Paul thought he was right—about Melissa being the Farmers’ daughter, even if they weren’t genetically related. Poppi had always been more of a father to him than the man who’d given him his name and disappeared out of his life before Paul was old enough to remember him. And he could barely remember his mother, either: just a few brief impressions of being held and wanted, of her quietly murmuring a lullaby, of his hand reaching out futilely for hers before a nun had bundled him out of her hospital room.

The Farmers had given Melissa thirteen years of love and care, the way Poppi had cared for Paul for thirteen years in the orphanage. The way he still cared for him. Paul knew that was really mattered.

Flinching as Keel had applied a band-aid over the cut, Paul had tried to reassure Mr Powell. “I’m sure you’re doing the right thing.”

“How will you handle things legally?” Keel had been gathering together the used cotton buds and the wrapping from the band-aid and was dropping them in the trash.
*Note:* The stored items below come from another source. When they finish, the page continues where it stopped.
Organism: Homo sapiens
Source: Enrichr library LINCS L1000 Chem Pert
Set type: genes differentially expressed after treatment with a drug or compound
Resource: https://clue.io/

Up-regulated or higher (35):
- CBR3 (carbonyl reductase 3)
- MMP7 (matrix metallopeptidase 7)
- IFITM1 (interferon induced transmembrane protein 1)
- PLEKHA5 (pleckstrin homology domain containing A5)
- GULP1 (GULP PTB domain containing engulfment adaptor 1)
- HNMT (histamine N-methyltransferase)
- MBTPS1 (membrane bound transcription factor peptidase, site 1)
- PAPSS2 (3'-phosphoadenosine 5'-phosphosulfate synthase 2)
- PDGFD (platelet derived growth factor D)
- CEACAM6 (CEA cell adhesion molecule 6)
- JADE2 (jade family PHD finger 2)
- LCK (LCK proto-oncogene, Src family tyrosine kinase)
- P4HTM (prolyl 4-hydroxylase, transmembrane)
- PYROXD1 (pyridine nucleotide-disulphide oxidoreductase domain 1)
- ANK3 (ankyrin 3)
- EDN1 (endothelin 1)
- FAXDC2 (fatty acid hydroxylase domain containing 2)
- FOXO4 (forkhead box O4)
- LIMCH1 (LIM and calponin homology domains 1)
- DPYD (dihydropyrimidine dehydrogenase)
- AMIGO2 (adhesion molecule with Ig like domain 2)
- KANK2 (KN motif and ankyrin repeat domains 2)
- CYP1B1 (cytochrome P450 family 1 subfamily B member 1)
- DEPP1 (DEPP autophagy regulator 1)
- RNASE1 (ribonuclease A family member 1, pancreatic)
- IGL (immunoglobulin lambda locus)
- FABP4 (fatty acid binding protein 4)
- SERPINB9 (serpin family B member 9)
- ALDH1A3 (aldehyde dehydrogenase 1 family member A3)
- CYB5A (cytochrome b5 type A)
- CFD (complement factor D)
- CD44 (CD44 molecule (IN blood group))
- SCNN1A (sodium channel epithelial 1 subunit alpha)
- FBP1 (fructose-bisphosphatase 1)
- SEMA5A (semaphorin 5A)

Down-regulated or lower (38):
ADGRG1, ARG2, BNIP3, CA2, CADM1, CPVL, DDIT4, DDX21, ENO1, FABP5, FCGBP, FKBP14, GAGE3, HIGD1A, HK2, HNRNPD, IL1R2, INSIG1, KRT14, KRT5, LAPTM4B, LOC100505650, LPIN1, LSM5, MAGEA12,
MAGEA6, MAP7, PSPH, RGS1, RRS1, S100A10, SCD, SGK1, SLC38A1, SLC39A14, STK10, TFRC, UCHL3

Set: LJP005 HA1E 24H-buparlisib-0.37
Down-regulated or lower (963):
SPIN4, SFT2D2, ZNF75A, AHCTF1, DCTN5, ZNF790, WTAP, ZNF483, B3GALT2, RANBP2, UTP25, PALB2, WDR43, ZFP69, ZBTB2, SNRNP35, KBTBD2, MTNAP1, SLC61A1, PHC2, PHF12, KCNJ11, ASB1, ZNF85, ARL2BP,
OBI1, FASTKD5, ZBED1, RABIF, ZNF791, NAA30, NSUN3, POLR2M, WNT5B, TOR1AIP1, MOSPD1, BRIP1, ZNF713, RRS1, THAP7, GNA13, BDKRB2, CBFA2T2, AP5B1, ERCC4, PPM1D, POLR1D, USP42, MED26, IP6K1,
POGK, ZNF584, ZNF543, LIN9, PNPLA8, ADNP, RBM38, SNRK, FBXO46, ALKBH1, RDH14, PRAG1, TRPV1, NR0B1, NPR2, NFX1, POMK, UBTF, CBX6, ZBTB6, MRPL46, TRMO, ZNF346, ZSCAN16, GRWD1,
WDR82, E2F2, ZNF93, SMAD5, PUS1, ZNF140, MFAP1, MARS2, RNF138, ZNF431, ZNF544, RNF168, MIER3, DNTTIP1, ZNF845, ZNF229, GTF2A1, ICOSLG, AMOTL2, CFLAR, ZNF567, GOSR1, NME6, CCDC127, TMPO,
HELQ, NUFIP1, BTBD6, FOXA3, RNF38, CLDN18, ZNF470, MTPAP, FIGNL1, ATXN7L3B, ZBED5, THAP1, SON, ASB8, TMEM184A, ESCO2, MTRFR, CASP2, LYSMD3, CDC6, DCAF8, PANK2, ESS2, ATG101, FAM111B,
ATOSA, GEMIN4, ZNF786, XBP1, BET1L, MAP10, RBM14-RBM4, UMPS, KBTBD7, DDX56, TMEM11, TRIP11, ZXDB, ZNF529, ZNF764, TNFRSF11B, RAB22A, PWWP2A, ZNF622, YARS2, FIZ1, DGCR8, NXT1, TRIM32, TRIM36,
SMIM15, ZNF611, TRMT10C, ARL14EP, CLSPN, GGPS1, RPUSD2, NUP62, AFG2B, BCAR3, RIMOC1, BCL7B, PLEKHG4B, NHLRC1, SLC25A38, FHL2, DCTN4, ZNF320, TOE1, PIK3R1, HAUS3, ICE1, TBC1D10B, MINPP1, RHOG,
TNFRSF1A, KBTBD11, INIP, EIF4ENIF1, PAGR1, ZNF587B, PSMD12, YAE1, INTS15, CRK, POLR1B, CENPN, NKRF, PLK4, DDX6, SLBP, FBXO32, ZNF44, FAM217B, IFIT5, ZC3H4, RAB23, KRR1, KMT2D, RLF,
ZNF212, EXOSC6, WDCP, YY1, CTU1, BTBD3, ZNF134, ANGEL2, SERPINB8, VMA21, ZNF420, ZNF530, PARS2, RUNDC1, MTERF4, THRAP3, TRIM23, FUT4, ST18, SKA3, TJAP1, STEAP1B, PNO1, CCDC174, PSMD5,
SDE2, PRPF19, CHPF2, C21orf91, MRM3, ZBTB24, SUV39H1, MAP3K1, HAUS8, ZNF124, RHOBTB2, RNF139, SPPL2A, C2orf42, ZNF12, SYNM, DNAAF2, ELAC1, RMP24, ZXDA, OXSM, MYBL1, ELOF1, ZNF829, GEN1,
AHR, SMARCA5, GPATCH2, TIMM22, ZNF92, ZNF274, TRIM59, RASSF10, TSTD2, ZFP3, SENP8, ANKEF1, DCUN1D5, IRF2BP1, NCOA5, CAMK2B, ZNF260, RBM12B, APPBP2, THNSL1, ZSCAN20, MAP1S, FKBPL, LSG1, BBS12,
PURB, MFAP3, DLL4, ZFP30, KIFBP, C2orf69, RYBP, NGDN, PGBD2, PPP2CA, BCLAF1, TXNL1, BBS10, E2F6, FASTKD2, RPRD1B, TICRR, ZNF282, RETREG3, TMEM186, ZNF561, ZNF383, TRIM35, BLOC1S3, TSPYL5,
ZNF251, ZBTB35, DNAJA2, TFB2M, FBXO30, MTG2, UNC50, MTRR, DIDO1, FGFR1OP2, PURA, HPS6, CHAMP1, QTRT2, ABRAXAS2, C3orf38, ARF6, CRCP, TAOK2, C4orf46, HNRNPF, SURF6, ZNF268, TSLIG2, RRP8,
RAB35, ZFP62, SMIM10L1, SIRAL1, MED9, PHF13, DCLRE1B, RSBN1, ZNF485, SLC25A44, RBM5, PCYT1A, ZNF384, LIN54, STX12, EXO5, HNRNPAB, SRSF8, PRRG4, NUP50, TBX18, ZNF583, ZNF33B, MOGAT2, ZNF565,
DDX52, AASDHPPT, GUCD1, UTP14A, OPRD1, ZNF142, ZBTB34, SOCS4, PRCC, ZNF71, MED6, GTPBP10, ARRDC2, RNF146, RARS1, ZNF746, TXNDC9, PDPK1, BAG1, MYT1, UBP1, AKAP8, PIGM, LEMD3, ILKAP,
UBLCP1, ZNF324B, ZNF14, ZNF570, YTHDC1, ADO, NFXL1, CPEB4, URB2, VCPIP1, ZBTB21, BYSL, MPHOSPH10, SPTY2D1, EBAG9, POLR3F, NOL8, SLC35A5, JAGN1, ZSCAN29, MBD4, ZNF518A, THG1L, ZNF84, AMMECR1L,
SLF2, ZNF549, ZNF100, FANCF, CCDC97, ZNF43, INHBB, ADNP2, NFKBIL1, B3GALT9, HMGCR, SLC25A32, SLC7A11, ZNF28, SHLD3, THUMPD1, KRCC1, LRIF1, INKA2, UTP3, SNX16, CSTF2T, ZNF813, VPS18, ANKRD40,
TAF5L, B3GNT2, ZNF91, ZNF184, MACIR, LRIG2, IL17RA, MBLAC2, FNTA, ZNF615, HJURP, GPATCH3, NKAPD1, SNAPC4, MAK16, TMEM185B, THSD4, GEMIN6, PDIK1L, CBLL1, PDCD7, CCNT2, OR2I1, ZNF740, CLN8,
CHTOP, LATS1, ELOA, DUSP11, ZSWIM1, UTP23, REPIN1, METTL2A, KLHL18, THAP12, C2orf15, NIP7, LIPT1, TERF2, KBTBD4, CFAP184, SACK1D, CYREN, ZNF160, PPP1R8, UBN1, ZNF511, TOP3A, ZNF696, FBXL3,
HNRNPA0, PABIR1, ALKBH5, SMARCAD1, BCAR1, XKR7, TTI2, PBDC1, EPC1, LRRC37A3, TRIM11, BAZ1B, SLC25A34, ANKRD16, ZNF350, PRDM2, GTF2H1, G3BP1, WDR33, ZNF670, ZNF45, TMEM170A, FEN1, YJU2, ZBTB49,
UBE2J2, SMG9, TADA1, RIBC2, EGLN2, ZNF566, ZNF202, ZNF691, ZNF606, TTPAL, RNF19A, RAB33B, RMI1, CSRP1, PLPP6, EXOSC3, RBSN, ZSCAN22, ZNF436, KBTBD6, NLE1, KCND2, DDX42, UBN2, AKIRIN2,
RBBP5, CSTF3, SP3, TENT4A, ZNF136, COMMD5, THEM5, ZSCAN32, SART3, WDR47, ZBTB1, ABHD17B, ZC3H13, RMND5B, ZNF547, BCAS2, TERT, UBE2B, ZMYM1, RIPK4, AFF4, BAG5, SAFB2, ZNF627, ZFPM1,
ING3, ZNF48, CEP19, DDX28, ZSCAN25, SDR42E1, ZNF510, KLHL21, SMIM12, ZSWIM3, ZNF562, ZNF430, ZBTB33, CSNK1D, YWHAG, WAPL, ZNF777, ITPKC, VANGL1, GTF3C4, ZNF426, LANCL2, ADPRS, BRPF3, ZNF195,
MACO1, AAR2, SP4, LCMT2, ZNF793, PROX1, MARVELD2, LNX2, SGSM1, STX18, STARD7, HEATR3, WDR81, TRIM26, PRKRIP1, RO60, BIRC6, GINS3, RAB14, AKAP3, ZNF551, ZNF620, ZMPSTE24, SCAF8, MRPL44,
MACC1, ZNF7, PHF23, RGMB, CENPO, JAG1, ZNF35, CPSF6, NOP58, SKIL, RAB11FIP1, ZNF30, MRM2, UTP4, UBIAD1, ZNF614, NOL9, PPP4R2, RNF25, YLPM1, ANKRD17, TIRAP, TCEANC, MYCL, FBXL14,
ZNF644, ZNF266, TADA2B, VEZF1, KCNF1, PHACTR3, SACK1G, ACVR2A, SCAF4, RBM23, PHAX, KANSL2, ZNF107, ZNF398, MIURF, KBTBD8, SCYL3, NUBP2, TJP1, AEN, ERMAP, CHMP4C, ETAA1, TXK, PLEKHF2,
ZNF253, MAPK7, DDX20, FBXO41, ATXN1L, NRBF2, SOX2, PSMC2, SLC35E1, PTCD1, KCTD5, SURF2, CENPC, GLIPR1, ZNF367, NR0B2, ZNF429, ZC3HAV1, SF1, DOLPP1, NUP54, ZNF668, WNT9A, CDK13, MAU2,
CHD8, AUNIP, TBK1, POLR1G, POLR3C, FAM13B, CSTF1, SHROOM3, CDV3, POM121, ZBED8L, DUSP4, GTPBP8, ZNF765, NUDT19, ZNF582, ZNF317, ZNF410, ZNF736, DEDD2, RNF34, ARMC7, CENPL, LRRC47, MIER1,
PDE12, DNAJC8, TTF1, SETMAR, NANP, RFWD3, TWNK, TIGD5, ZBTB11, CGAS, FBXO33, ZNF267, KLHL9, CDCA4, EP300, NOL11, FAF2, TTC39C, CRNKL1, RBM15B, ASB6, GTF2IRD2B, SEC62, NASP, ALG2,
BRD1, BRD8, FASTKD3, ZNF776, TIGD6, NBPF11, ZFP57, KDF1, PYM1, MYNN, INTS5, MRFAP1L1, RBMXL1, RNF186, KBTBD12, PTF1A, URGCP, KLF3, POM121C, FAM222A, HROB, LTV1, KEAP1, TIPARP, CKAP2L,
RAB21, NMD3, CDCA2, TMEM263, ABHD13, KLHL25, ZXDC, SMAD1, B3GALT6, CDX2, USP1, KAT14, ZNF441, DCLRE1C, TRIM13, EXOSC4, PPRC1, MAML1, SRP68, TUFT1, DHX9, UTP15, MALSU1, PDCL, SUGP1,
TUT7, ZFAND4, PRMT2IP, GGNBP2, ZNF888, PLAGL2, NIF3L1, ZNF653, STX5, YTHDF1, ZNF180, CCDC186, ZC3HC1, GCLM, TBPL1, ZNF174, FERRY3, SYT4, NOP16, MOGAT1, BCOR, ZNF33A, POLD3, YTHDF3, HYLS1,
HASPIN, ZNF324, THAP11, ZNF623, SRCAP, CCNT1, ZNF281, PLAA, RBM10, TRIM56, PATZ1, NOA1, ZNF616, COA7, ZNF41, PRKAB1, DCLRE1A, SH3RF3, TNFAIP3, USP38, WDR36, SPOP, SOWAHB, C6orf62, TACO1,
ZBTB9, COIL, YIPF5, MRPS18A, IRF2BP2, SFPQ, NAV2, ZNF16, ATP6V1B2, RIPK1, CDC5L, N4BP1, UBE2E3, MISP, PTBP1, TMEM140, NAB1, SPRTN, ASB7, PUS3, RBM7, ZNF101, ALG11, ZNF654, NBPF12,
PRR14L, ZBTB40, SMAD4, CEBPZ, LONRF2, KCTD21, FBXO28, ZNF766, ZSCAN21, ZNF672, THAP5, STK17A, ZNF319, PYDC1, FGF9, ZNF646, SDHAF1, CPTP, SETX, ZNF225, YTHDF2, ZBTB14, SAP30BP, FBXO5, CTCF,
ZNF770, FBXO38, KIAA1586, GOLPH3, ZNF585B, TP53RK, MED4, ATP5MF-PTCD1, MOCS3, ZKSCAN5, ZNF721, TUT1, LUC7L2, ZNF778, CHST10, FEM1B, RRAGC, TGIF1, ZFX, ZNF800, ASF1A, FADD, MED17, TRPV3, IBA57,
ZKSCAN2, ERCC6, PHAF1, RRP7A, SDF2, TRIM29, MARCHF7, TRIM4, SMAD7, TUBD1, MMAA, NUTM2D, ZNF607, ZNF507, NEU3, ZNF484, CELSR1, ZNF480, PAPOLG, AP1G1, SMIM31, PPP1R3D, RPP38, CHIC2, TXLNG,
RTL6, EXOC8, MTHFSD, ZNF473, SNIP1, GLCCI1, PYROXD1, HARBI1, PPP3R1, EED, RBM12, MUL1, RPP14, TMEM216, FBXL12, MAP3K14, TOPORS, NUP58, RIOX1, KTI12, ZNF189, RPP25, IFT70B, MTERF1, SOCS6,
ZBTB39, ZIM3, ZNF687, NUP153, TTC1, FAM133B, ICMT, FAM204A, ZFP91, TRIM27, SRSF3, ZNF613, ZFP82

Mr Powell had run a hand through his hair. “I guess we’ll have to consult a lawyer about that. See about getting a statement from that nurse you spoke to. And the Farmers will maybe have to adopt Melissa, or we’ll have to have some kind of fostering agreement.” He’d smiled. “We can sort it out. After everything we’ve been through, that’s the easy part.”

“I think you’ve both gained a daughter,” Paul had offered.

Mr Powell had nodded. “Yes, I think you’re right. Whatever happens, we’re going to make sure Kimberly and Melissa get to spend some time together. Get to know each other.” He’d hesitated and then jerked his head toward the living room, where they’d left the two families clearing up the mess the real Melissa had made. “We’re going to visit the grave. We didn’t know if you’d like to come….”

Keel had rubbed his hands together as if dusting off some dirt. “No, no. We’ll leave that to you. The two of us should be getting back to Boston.”

“Okay, then.” Mr Powell had held out his hand to Keel. “In that case, we just wanted to thank you for your help. I don’t know why you guys do this, but we appreciate it.”

Keel had shaken his hand. “We’re just in search of the truth.”

“And sometimes we get to help people along the way,” Paul had added when it was his turn to shake Mr Powell’s hand. Keel’s quiet snort hadn’t been lost on him, but Paul hadn’t cared.

Closing his eyes and settling back into the car seat as they headed back to Boston, Paul remembered what he’d though back at the house and nodded to himself. Whatever reasons Keel had for running SQ—and no matter how much his blinders might make him behave in ways that made Paul cringe—Paul knew he could do good work here.